Я очень много об этом думала, доехала до этого самого океана, легла на песок и закрыла глаза. И ты сел рядом. Ты играл на гитаре, и слушал шум прибоя, и смеялся над тем, как мои дети едят песок, щурился на солнце.

И тогда я всё поняла.

Ты Жив. И я это знаю точно, у меня нет никаких сомнений. Вот зачем я сейчас так далеко. И я должна была рассказать об этом всем.

Прости за скучный тон, куда-то разбежались шутки - которые ты так любишь.
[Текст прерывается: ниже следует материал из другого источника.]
Pathway figure: Exploring Ubiquinone Biosynthesis Inhibition as a Strategy for Improving Atovaquone Efficacy in Malaria
Paper: Exploring Ubiquinone Biosynthesis Inhibition as a Strategy for Improving Atovaquone Efficacy in Malaria. I. B. Verdaguer, et al. Antimicrob Agents Chemother. 2021 Apr;65(4):e01516-20. PMC8097429, F1

Caption: Ubiquinone, pyrimidines, and folate metabolism in the malaria parasite. Schematic representation of UQ, folate, and pyrimidine biosynthetic pathways as well as the specific role of UQ in the mitochondrial electron transport system in Plasmodium. The biosynthesis of UQ and folates’ aromatic precursors by the shikimate pathway are also shown. The MEP pathway generates IPP or DMAPP necessary for the formation of longer isoprenic chains by polyprenyl synthases. The previously mentioned biosynthetic pathways are located in different compartments and thus here are represented in a single virtual space. Finally, the UQ biosynthetic pathway and its function in the mitochondria are indicated. UQ functions as an electron carrier for rotenone-insensitive NADH dehydrogenase (Ndh2), dihydroorotate dehydrogenase (DHODH), glycerol 3-phosphate dehydrogenase (G3PDH), succinate dehydrogenase (SDH), malate quinone oxidoreductase, and mitochondrial complex III.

Знаешь, я так счастлива за тебя. Что ты теперь снова можешь всё: говорить, есть белый шоколад, танцевать и шутить, даже если очень захочешь - можешь влезть на велосипед. Я очень счастлива за тебя. И мне безумно горько за нас всех. Мы скучаем по тебе. Мы верили, что ты еще побудешь с нами здесь.

Но ничего, мы еще встретимся.

А пока - мы тебя отпустим, тебе нужно написать столько стихов и песен, столько понять. Мы не будем тебе мешать. Мы просто будем вместе скучать по тебе.

 

Мой дорогой, спасибо тебе за юность. Спасибо за верность, дружбу, за твои таланты, за твою красоту и силу. За юмор и лёгкость.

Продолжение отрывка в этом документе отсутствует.